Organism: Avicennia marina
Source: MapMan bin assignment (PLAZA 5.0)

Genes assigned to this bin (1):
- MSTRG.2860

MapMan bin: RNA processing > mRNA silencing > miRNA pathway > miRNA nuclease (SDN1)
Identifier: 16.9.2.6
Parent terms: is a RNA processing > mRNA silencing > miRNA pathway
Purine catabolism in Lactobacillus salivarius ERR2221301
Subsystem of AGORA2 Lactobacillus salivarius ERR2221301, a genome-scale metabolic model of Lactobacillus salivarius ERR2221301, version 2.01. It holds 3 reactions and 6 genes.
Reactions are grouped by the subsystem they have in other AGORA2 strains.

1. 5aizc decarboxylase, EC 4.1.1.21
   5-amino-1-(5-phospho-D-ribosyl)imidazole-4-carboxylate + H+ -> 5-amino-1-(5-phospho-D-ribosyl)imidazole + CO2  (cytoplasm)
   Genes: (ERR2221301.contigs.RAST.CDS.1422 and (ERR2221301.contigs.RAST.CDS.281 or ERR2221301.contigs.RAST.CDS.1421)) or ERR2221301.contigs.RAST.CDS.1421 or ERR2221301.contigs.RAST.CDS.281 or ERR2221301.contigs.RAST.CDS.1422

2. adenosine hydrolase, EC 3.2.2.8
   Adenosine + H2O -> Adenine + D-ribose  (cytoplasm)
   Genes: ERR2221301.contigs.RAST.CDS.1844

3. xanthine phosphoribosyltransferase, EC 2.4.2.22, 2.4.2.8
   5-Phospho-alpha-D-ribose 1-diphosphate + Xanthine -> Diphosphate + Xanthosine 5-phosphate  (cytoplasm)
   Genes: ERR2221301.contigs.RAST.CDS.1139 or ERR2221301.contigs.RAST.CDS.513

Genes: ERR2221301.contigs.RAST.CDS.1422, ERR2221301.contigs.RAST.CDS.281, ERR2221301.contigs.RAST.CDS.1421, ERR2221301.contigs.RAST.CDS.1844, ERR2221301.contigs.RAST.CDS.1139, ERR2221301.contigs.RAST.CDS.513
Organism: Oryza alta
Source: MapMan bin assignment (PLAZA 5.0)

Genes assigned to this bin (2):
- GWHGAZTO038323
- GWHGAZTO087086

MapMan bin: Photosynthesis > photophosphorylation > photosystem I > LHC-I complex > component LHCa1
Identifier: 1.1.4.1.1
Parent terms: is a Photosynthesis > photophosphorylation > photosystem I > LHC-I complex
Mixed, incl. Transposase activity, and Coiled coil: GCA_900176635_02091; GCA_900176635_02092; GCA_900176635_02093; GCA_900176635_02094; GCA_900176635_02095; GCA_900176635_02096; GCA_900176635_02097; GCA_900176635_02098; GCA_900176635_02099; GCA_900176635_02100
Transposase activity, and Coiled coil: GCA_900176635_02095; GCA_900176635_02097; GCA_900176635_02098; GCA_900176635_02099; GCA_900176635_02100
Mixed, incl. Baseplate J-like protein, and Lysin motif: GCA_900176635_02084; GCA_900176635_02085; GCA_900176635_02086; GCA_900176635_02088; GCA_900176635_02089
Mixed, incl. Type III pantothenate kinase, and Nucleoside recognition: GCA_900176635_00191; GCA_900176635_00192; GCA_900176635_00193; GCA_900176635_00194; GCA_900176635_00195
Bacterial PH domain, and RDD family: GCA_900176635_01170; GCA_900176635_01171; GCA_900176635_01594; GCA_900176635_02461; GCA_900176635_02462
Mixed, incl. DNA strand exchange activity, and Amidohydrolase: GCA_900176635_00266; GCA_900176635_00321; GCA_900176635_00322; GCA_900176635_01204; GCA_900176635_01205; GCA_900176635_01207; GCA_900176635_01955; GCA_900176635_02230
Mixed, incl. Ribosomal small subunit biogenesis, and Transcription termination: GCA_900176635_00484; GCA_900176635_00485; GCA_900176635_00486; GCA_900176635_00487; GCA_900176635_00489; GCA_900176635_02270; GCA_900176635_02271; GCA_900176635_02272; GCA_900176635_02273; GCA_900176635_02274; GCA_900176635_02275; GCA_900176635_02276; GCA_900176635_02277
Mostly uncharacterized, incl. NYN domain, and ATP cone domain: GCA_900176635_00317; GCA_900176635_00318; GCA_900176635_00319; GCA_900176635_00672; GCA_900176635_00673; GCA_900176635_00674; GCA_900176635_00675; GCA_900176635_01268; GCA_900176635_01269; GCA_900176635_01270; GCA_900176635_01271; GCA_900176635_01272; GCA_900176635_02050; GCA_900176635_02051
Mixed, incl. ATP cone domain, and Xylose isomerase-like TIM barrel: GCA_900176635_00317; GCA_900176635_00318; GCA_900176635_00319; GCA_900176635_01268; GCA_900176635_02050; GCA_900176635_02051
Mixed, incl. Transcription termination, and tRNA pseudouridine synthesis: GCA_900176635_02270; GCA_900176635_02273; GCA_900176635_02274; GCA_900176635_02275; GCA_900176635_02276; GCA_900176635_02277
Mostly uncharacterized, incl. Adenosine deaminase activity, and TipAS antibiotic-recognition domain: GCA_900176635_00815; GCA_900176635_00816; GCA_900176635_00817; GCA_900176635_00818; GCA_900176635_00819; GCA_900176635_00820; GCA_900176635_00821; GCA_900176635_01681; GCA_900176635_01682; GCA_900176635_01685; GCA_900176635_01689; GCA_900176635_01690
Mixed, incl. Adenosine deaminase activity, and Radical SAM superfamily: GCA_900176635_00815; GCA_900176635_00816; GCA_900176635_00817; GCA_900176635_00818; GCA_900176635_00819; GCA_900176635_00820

*Task requirements*
Retype only this portion of the data above: the line containing "1. 5aizc decarboxylase, EC 4.1.1.21", the line containing "Organism: Oryza alta", and all lines between them, exactly.

*Task answer*
1. 5aizc decarboxylase, EC 4.1.1.21
   5-amino-1-(5-phospho-D-ribosyl)imidazole-4-carboxylate + H+ -> 5-amino-1-(5-phospho-D-ribosyl)imidazole + CO2  (cytoplasm)
   Genes: (ERR2221301.contigs.RAST.CDS.1422 and (ERR2221301.contigs.RAST.CDS.281 or ERR2221301.contigs.RAST.CDS.1421)) or ERR2221301.contigs.RAST.CDS.1421 or ERR2221301.contigs.RAST.CDS.281 or ERR2221301.contigs.RAST.CDS.1422

2. adenosine hydrolase, EC 3.2.2.8
   Adenosine + H2O -> Adenine + D-ribose  (cytoplasm)
   Genes: ERR2221301.contigs.RAST.CDS.1844

3. xanthine phosphoribosyltransferase, EC 2.4.2.22, 2.4.2.8
   5-Phospho-alpha-D-ribose 1-diphosphate + Xanthine -> Diphosphate + Xanthosine 5-phosphate  (cytoplasm)
   Genes: ERR2221301.contigs.RAST.CDS.1139 or ERR2221301.contigs.RAST.CDS.513

Genes: ERR2221301.contigs.RAST.CDS.1422, ERR2221301.contigs.RAST.CDS.281, ERR2221301.contigs.RAST.CDS.1421, ERR2221301.contigs.RAST.CDS.1844, ERR2221301.contigs.RAST.CDS.1139, ERR2221301.contigs.RAST.CDS.513
Organism: Oryza alta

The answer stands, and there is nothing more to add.